The report identifies several key barriers:
limited digital and AI skills;
insufficient data quality and interoperability;
difficulties in scaling pilot projects;
lack of clear governance and accountability frameworks;
the need for leadership and change management.
AI Toolbox: Moving Beyond Pilot Projects
To address these challenges, the European Commission has launched the AI Toolbox for European Public Services, developed under the Interoperable Europe initiative and the new Apply AI Strategy.
Its core message is both simple and highly relevant:
"AI adoption succeeds when it improves a public service—not when it merely automates a task."
In other words, success is not about introducing AI simply because it is a new technology. It is about using AI where it delivers better public services for citizens.
What the AI Toolbox Offers
The new platform provides European public administrations with:
reusable open-source AI tools;
best practices and real-life use cases from public administrations across Europe;
training resources and capacity-building materials;
guidance on governance, public procurement and legal compliance;
methodologies for scaling and replicating successful AI solutions.
A Three-Step Approach
The AI Toolbox recognises that public administrations across Europe are at different levels of digital maturity.
For this reason, it proposes a gradual adoption pathway.
Preparation – building governance frameworks, digital skills, data standards and risk management capabilities.
Transformation – deploying AI across essential public services and administrative processes.
Innovation – developing advanced use cases that position European public administrations as global leaders in trustworthy AI.
What Does This Mean for Romania?
For Romanian public administrations, the message is particularly relevant.
The discussion is no longer about choosing a chatbot or experimenting with new AI applications. It is about building institutional capacity: developing skills, governance frameworks, high-quality data and organisational processes that enable the responsible use of artificial intelligence.
This is also the direction we are pursuing through The European Digital Innovation Hub in Transilvania (TEDIHT).
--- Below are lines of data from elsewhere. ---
Organism: Caenorhabditis elegans
Source: WormEnrichr library GO Cellular Component 2018
Set type: genes annotated to a Gene Ontology cellular component

Genes (22):
- gphr-2 (Golgi pH regulator)
- gbf-1 (Golgi-specific brefeldin A-resistance guanine nucleotide exchange factor 1 homolog)
- lin-10 (Protein lin-10)
- rab-10 (Ras-related protein Rab-10)
- gly-12 (Alpha-1,3-mannosyl-glycoprotein 2-beta-N-acetylglucosaminyltransferase)
- gly-13 (Putative alpha-1,3-mannosyl-glycoprotein 2-beta-N-acetylglucosaminyltransferase)
- gphr-1 (Golgi pH regulator)
- rab-6.2 (Ras-related protein rab-6.2)
- Y47G6A.18 (Golgi phosphoprotein 3 homolog sauron)
- ugtp-1 (UDP-galactose translocator 1)
- golg-2 (Golgin subfamily A conserved domain-containing protein)
- hsp-16.1 (Heat shock protein Hsp-16.1/Hsp-16.11)
- vps-52 (Vacuolar protein sorting-associated protein 52 homolog)
- rund-1 (RUN domain-containing protein)
- unc-108 (Ras-related protein Rab-2)
- syx-6 (Putative syntaxin 6)
- golg-5 (Golgin-84)
- hid-1 (Protein HID1)
- rab-6.1 (Ras-related protein rab-6.1)
- gly-14 (Alpha-1,3-mannosyl-glycoprotein 2-beta-N-acetylglucosaminyltransferase)
- tbc-8 (Rab GTPase-activating protein tbc-8)
- gos-28 (Golgi SNAP receptor complex member 1)

Gene set: Golgi cisterna (GO:0031985)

Under Call 4, dedicated exclusively to public administration, we are supporting public institutions in their digital transformation journey. At the same time, through our Working Group for Public Administration Digitalisation, we facilitate collaboration and knowledge exchange between public authorities, technology companies and experts.
In this context, initiatives such as the AI Toolbox can become valuable practical resources for institutions seeking to move beyond isolated pilot projects and achieve meaningful, sustainable digital transformation.
AI in European Public Administration – Key Figures
▪ 30% of public managers already use GenAI.
▪ 44% plan to adopt it in the near future.
▪ 90% of organisations report employees using personal AI tools at work.
▪ 56% expect AI to bring transformative changes.
▪ 78% believe AI adoption is happening rapidly.
▪ Only 13% use GenAI on a daily basis.
▪ Fewer than 25% of public administrations are expected to deliver GenAI-powered public services by 2027.